Regarding efficacy outcomes, although many studies have shown that NOAC dual therapy can significantly reduce bleeding events compared with traditional TAT, there may be no difference in the occurrence of stent thrombosis events and MI events [34], [35]. The same results were observed in our meta-analysis: although there was no statistical difference between each DAT group, VKA + P2Y12 inhibitor had the highest SUCRA score. This result was mainly due to the WOEST study: four patients (1.4%) in the VKA dual therapy group had stent thrombosis, and nine (3.2%) had MI. The sample size of the WOEST study was the smallest among the five studies. However, due to its low cost and wider treatment range [36], [37], we can still consider using VKAs in patients with low bleeding risk and a relatively high financial burden, even if NOACs have obvious advantages.

Moreover, our results revealed that factor IIa (150 mg bid + P2Y12 inhibitor) had the greatest benefit for reducing stroke and all-cause death. However, in the included studies, we were only able to obtain stroke and cardiovascular death in the PIONEER AF-PCI study. Therefore, it may have influenced the overall data of the factor Xa group. However, although the difference between factor IIa 150 mg bid + P2Y12 inhibitor and factor Xa + P2Y12 inhibitor was not statistically significant (RR: 0.79, 95% CI: 0.49–1.27), the SUCRA score of factor IIa 150 mg bid + P2Y12 inhibitor was greater than that of factor Xa + P2Y12 inhibitor (80.8 vs. 43.1); thus, we can consider that factor Xa + P2Y12 inhibitor had little influence on the result, and the result remains valuable.

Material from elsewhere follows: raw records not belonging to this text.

One subsystem of Escherichia_coli_MODEL (pavan-kumar-s/community_modelling), a genome-scale metabolic model of Escherichia coli: 3 reactions and 5 genes.
The model file names no subsystems; reactions are grouped by the subsystem or pathway that their identifiers have in BiGG, VMH, KEGG or MetaCyc.

- H+ [extracellular space] + Thymidine [extracellular space] <=> H+ [cytosol] + Thymidine [cytosol]. Transport of thymidine, extracellular, encoded by Escherichia_coli.CDS.1539. MetaNetX MNXR104818.
- H+ [extracellular space] + Uridine [extracellular space] <=> H+ [cytosol] + Uridine [cytosol]. Uridine permease, encoded by Escherichia_coli.CDS.1539. MetaNetX MNXR105166.
- Phosphoenolpyruvate [cytosol] + CELB [extracellular space] <=> Pyruvate [cytosol] + cellobiose 6-phoshate [cytosol]. cellobiose transport via PEP:Pyr PTS, encoded by Escherichia_coli.CDS.129 or Escherichia_coli.CDS.1271 or Escherichia_coli.CDS.1271 or Escherichia_coli.CDS.128 or Escherichia_coli.CDS.127. MetaNetX MNXR142136.

Subsystem: Transport, periplasmatic
Pyrimidine metabolism in Coprococcus eutactus ATCC 27759
Subsystem of . (ModelSEED/MicrobiomeNotebooks), a genome-scale metabolic model of Coprococcus eutactus ATCC 27759. It holds 43 reactions and 33 genes.
The model file names no subsystems; reactions are grouped by the subsystem or pathway that their identifiers have in BiGG, VMH, KEGG or MetaCyc.

1. ATP:CMP phosphotransferase (rxn00364_c0), EC 2.7.4.14, 2.7.4.25
   ATP + CMP + H+ ⇌ ADP + CDP  (cytosol)
   Genes: MKNBNH_01605 or MKNBNH_02520 or MKNBNH_06225 or MKNBNH_06600

2. ATP:dCMP phosphotransferase (rxn01219_c0), EC 2.7.4.14, 2.7.4.25
   ATP + H+ + dCMP ⇌ ADP + dCDP  (cytosol)
   Genes: MKNBNH_01605 or MKNBNH_02520 or MKNBNH_06225 or MKNBNH_06600

3. dCTP:cytidine 5'-phosphotransferase (rxn01705_c0), EC 2.7.1.48
   dCTP + Cytidine ⇌ CMP + H+ + dCDP  (cytosol)
   Genes: MKNBNH_09615

4. dCTP:uridine 5'-phosphotransferase (rxn01674_c0), EC 2.7.1.48
   Uridine + dCTP ⇌ H+ + UMP + dCDP  (cytosol)
   Genes: MKNBNH_09615

5. dATP:uridine 5'-phosphotransferase (rxn01129_c0), EC 2.7.1.48
   dATP + Uridine ⇌ H+ + UMP + dADP  (cytosol)
   Genes: MKNBNH_09615

6. Uridine 5'-monophosphate phosphohydrolase (rxn00708_c0), EC 3.1.3.5
   H2O + UMP → Phosphate + Uridine  (cytosol)
   Genes: MKNBNH_02285 or MKNBNH_09080

7. dTTP:uridine 5'-phosphotransferase (rxn01516_c0), EC 2.7.1.48
   Uridine + TTP → H+ + UMP + dTDP  (cytosol)
   Genes: MKNBNH_09615

8. dGTP:uridine 5'-phosphotransferase (rxn01370_c0), EC 2.7.1.48
   dGTP + Uridine ⇌ H+ + UMP + dGDP  (cytosol)
   Genes: MKNBNH_09615

9. ATP:UMP phosphotransferase (rxn00119_c0), EC 2.7.4.14, 2.7.4.22, 2.7.4.4
   ATP + H+ + UMP ⇌ ADP + UDP  (cytosol)
   Genes: MKNBNH_05770

10. dUTP:uridine 5'-phosphotransferase (rxn01679_c0), EC 2.7.1.48
   Uridine + dUTP ⇌ H+ + UMP + dUDP  (cytosol)
   Genes: MKNBNH_09615

11. dUTP:cytidine 5'-phosphotransferase (rxn01706_c0), EC 2.7.1.48
   dUTP + Cytidine ⇌ CMP + H+ + dUDP  (cytosol)
   Genes: MKNBNH_09615

12. ATP:dUMP phosphotransferase (rxn01517_c0), EC 2.7.4.4, 2.7.4.9
   ATP + H+ + dUMP ⇌ ADP + dUDP  (cytosol)
   Genes: MKNBNH_13295

13. dGTP:cytidine 5'-phosphotransferase (rxn01510_c0), EC 2.7.1.48
   dGTP + Cytidine ⇌ CMP + H+ + dGDP  (cytosol)
   Genes: MKNBNH_09615

14. ATP:dTMP phosphotransferase (rxn01513_c0), EC 2.7.4.12, 2.7.4.13, 2.7.4.9
   ATP + H+ + dTMP ⇌ ADP + dTDP  (cytosol)
   Genes: MKNBNH_13295

15. ATP:dTDP phosphotransferase (rxn01512_c0), EC 2.7.4.6
   ATP + dTDP → ADP + TTP  (cytosol)

16. dTTP:cytidine 5'-phosphotransferase (rxn01515_c0), EC 2.7.1.48
   TTP + Cytidine → CMP + H+ + dTDP  (cytosol)
   Genes: MKNBNH_09615

17. UTP:uridine 5'-phosphotransferase (rxn00712_c0), EC 2.7.1.48
   UTP + Uridine → UDP + H+ + UMP  (cytosol)
   Genes: MKNBNH_09615

18. Uridine:phosphate alpha-D-ribosyltransferase (rxn01366_c0), EC 2.4.2.2, 2.4.2.3
   Phosphate + Uridine ⇌ Uracil + Ribose 1-phosphate  (cytosol)
   Genes: MKNBNH_00630

19. UMP:diphosphate phospho-alpha-D-ribosyltransferase (rxn00711_c0), EC 2.4.2.9
   Uracil + PRPP → PPi + H+ + UMP  (cytosol)
   Genes: MKNBNH_11680

20. deoxyuridine:orthophosphate 2-deoxy-D-ribosyltransferase (rxn01799_c0), EC 2.4.2.1, 2.4.2.23, 2.4.2.3
   Phosphate + Deoxyuridine ⇌ Uracil + deoxyribose-1-phosphate  (cytosol)
   Genes: MKNBNH_06795

21. dATP:cytidine 5'-phosphotransferase (rxn01128_c0), EC 2.7.1.48
   dATP + Cytidine ⇌ CMP + H+ + dADP  (cytosol)
   Genes: MKNBNH_09615

22. 2'-Deoxycytidine 5'-monophosphate phosphohydrolase (rxn01218_c0), EC 3.1.3.-, 3.1.3.5
   H2O + dCMP → Phosphate + Deoxycytidine  (cytosol)
   Genes: MKNBNH_02285 or MKNBNH_09080

23. Deoxycytidine aminohydrolase (rxn01800_c0), EC 3.5.4.14, 3.5.4.5
   H2O + H+ + Deoxycytidine → NH3 + Deoxyuridine  (cytosol)
   Genes: MKNBNH_07915 or MKNBNH_10060

24. dCMP aminohydrolase (rxn01217_c0), EC 3.5.4.12
   H2O + H+ + dCMP → NH3 + dUMP  (cytosol)
   Genes: MKNBNH_10060

25. 2'-Deoxyuridine 5'-monophosphate phosphohydrolase (rxn01521_c0), EC 3.1.3.5
   H2O + dUMP → Phosphate + Deoxyuridine  (cytosol)
   Genes: MKNBNH_02285 or MKNBNH_09080

26. 5,10-Methylenetetrahydrofolate:dUMP C-methyltransferase (rxn01520_c0), EC 2.1.1.45
   5-10-Methylenetetrahydrofolate + dUMP → dTMP + Dihydrofolate  (cytosol)
   Genes: MKNBNH_07170

27. Thymidylate 5'-phosphohydrolase (rxn01145_c0), EC 3.1.3.35, 3.1.3.5
   H2O + dTMP → Phosphate + Thymidine  (cytosol)
   Genes: MKNBNH_02285 or MKNBNH_09080

28. (S)-Dihydroorotate amidohydrolase (rxn01465_c0), EC 3.5.2.3
   H2O + S-Dihydroorotate ⇌ H+ + N-Carbamoyl-L-aspartate  (cytosol)
   Genes: MKNBNH_08080

29. Cytidine-5'-monophosphate phosphohydrolase (rxn00363_c0), EC 3.1.3.5, 3.1.3.91
   H2O + CMP → Phosphate + Cytidine  (cytosol)
   Genes: MKNBNH_02285 or MKNBNH_09080

30. Cytidine aminohydrolase (rxn01368_c0), EC 3.5.4.5
   H2O + H+ + Cytidine → NH3 + Uridine  (cytosol)
   Genes: MKNBNH_07915 or MKNBNH_10060

31. P1,P4-bis(5'-uridyl)-tetraphosphate uridylohydrolase (rxn00714_c0), EC 3.6.1.17
   H2O + UppppU → UTP + H+ + UMP  (cytosol)
   Genes: MKNBNH_13085

32. UTP:L-glutamine amido-ligase (ADP-forming) (rxn00412_c0), EC 6.3.4.2
   H2O + ATP + L-Glutamine + UTP → ADP + Phosphate + L-Glutamate + CTP + 2 H+  (cytosol)
   Genes: MKNBNH_03350

33. 2'-Deoxyuridine 5'-triphosphate:oxydized-thioredoxin 2'-oxidoreductase (rxn05235_c0), EC 1.17.4.2
   CTP + trdrd → H2O + dCTP + trdox  (cytosol)
   Genes: MKNBNH_11520 or MKNBNH_12060

34. NADPH:oxidized-thioredoxin oxidoreductase (rxn05289_c0), EC 1.6.4.5, 1.8.1.9
   NADPH + H+ + trdox ⇌ NADP + trdrd  (cytosol)
   Genes: MKNBNH_01995 or MKNBNH_09925

35. 2'-Deoxyuridine 5'-triphosphate:oxydized-thioredoxin 2'-oxidoreductase (rxn05236_c0), EC 1.17.4.2
   UTP + trdrd → H2O + dUTP + trdox  (cytosol)
   Genes: MKNBNH_11520 or MKNBNH_12060

36. dUTP nucleotidohydrolase (rxn01519_c0), EC 3.6.1.19, 3.6.1.23
   H2O + dUTP → PPi + 2 H+ + dUMP  (cytosol)
   Genes: MKNBNH_11530

37. UTP:ammonia ligase(ADP-forming) (rxn00410_c0), EC 6.3.4.2
   ATP + NH3 + UTP → ADP + Phosphate + CTP + 2 H+  (cytosol)
   Genes: MKNBNH_03350

38. hydrogen-carbonate:L-glutamine amido-ligase (ADP-forming, carbamate-phosphorylating) (rxn00414_c0), EC 6.3.5.5
   H2O + 2 ATP + L-Glutamine + H2CO3 → 2 ADP + Phosphate + L-Glutamate + 2 H+ + Carbamoylphosphate  (cytosol)
   Genes: MKNBNH_07200 and (MKNBNH_07195 or MKNBNH_07425)

39. Carbamoyl-phosphate:L-aspartate carbamoyltransferase (rxn01018_c0), EC 2.1.3.2
   L-Aspartate + Carbamoylphosphate → Phosphate + H+ + N-Carbamoyl-L-aspartate  (cytosol)
   Genes: MKNBNH_13050 or MKNBNH_13055

40. (S)-dihydroorotate:NAD+ oxidoreductase (rxn01361_c0), EC 1.3.1.14, 1.3.3.2
   NAD + S-Dihydroorotate ⇌ NADH + H+ + Orotate  (cytosol)
   Genes: MKNBNH_08015 or MKNBNH_08010

41. Orotidine-5'-phosphate:diphosphate phospho-alpha-D-ribosyl-transferase (rxn01362_c0), EC 2.4.2.10
   PRPP + Orotate → PPi + H+ + Orotidylic acid  (cytosol)
   Genes: MKNBNH_08005 or MKNBNH_12725

42. orotidine-5'-phosphate carboxy-lyase (UMP-forming) (rxn00710_c0), EC 4.1.1.23
   H+ + Orotidylic acid → CO2 + UMP  (cytosol)
   Genes: MKNBNH_08020

43. ATP:UDP phosphotransferase (rxn00117_c0), EC 2.7.4.6
   ATP + UDP → ADP + UTP  (cytosol)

Finally, we created a representative figure to summarise our findings (Fig. 5).

Fig. 5

Summary of results of meta-analysis. ISTH, International Society on Thrombosis and Hemostasis; TIMI, Thrombolysis In Myocardial Infarction; PCI, percutaneous coronary intervention; bid, bis in die; NOAC, novel oral anticoagulant.

Limitations

Our study has some limitations. First, because of the literature itself, not all of the patients included in the literature had AF. Second, as for the baseline data of patients in the included literatures, there were certain differences in the bleeding profiles and thrombosis profiles of patients in the 4 NOAC antithrombotic therapy studies. This might have some influence on our results. Besides, some of the results may have potential risks. For example, the source of inconsistency could not be identified in some of the results of the network meta-analysis or the inconsistency was high. Finally, due to incomplete raw data, it was not possible to analyse the specific factor Xa to develop a more comprehensive treatment plan for AF patients. Clinical studies that directly compare different antithrombotic strategies are needed to facilitate more optimised treatments for AF patients.

Conclusions

In conclusion, factor IIa inhibitor 110 mg bid + P2Y12 inhibitor had the greatest advantage in reducing TIMI major or minor bleeding and may have the greatest advantage in reducing bleeding events; Xa inhibitor + P2Y12 inhibitor had the greatest advantage in reducing ISTH major bleeding. For stroke plus all-cause death, factor IIa inhibitor 150 mg bid + P2Y12 inhibitor should be prioritised, and for MI and stent thrombosis, VKAs + P2Y12 inhibitors should be preferred.

Funding

This work was supported by the State Key Project of National Natural Science of China (81530052).

Declaration of Competing Interest

The authors declare that they have no known competing financial interests or personal relationships that could have appeared to influence the work reported in this paper.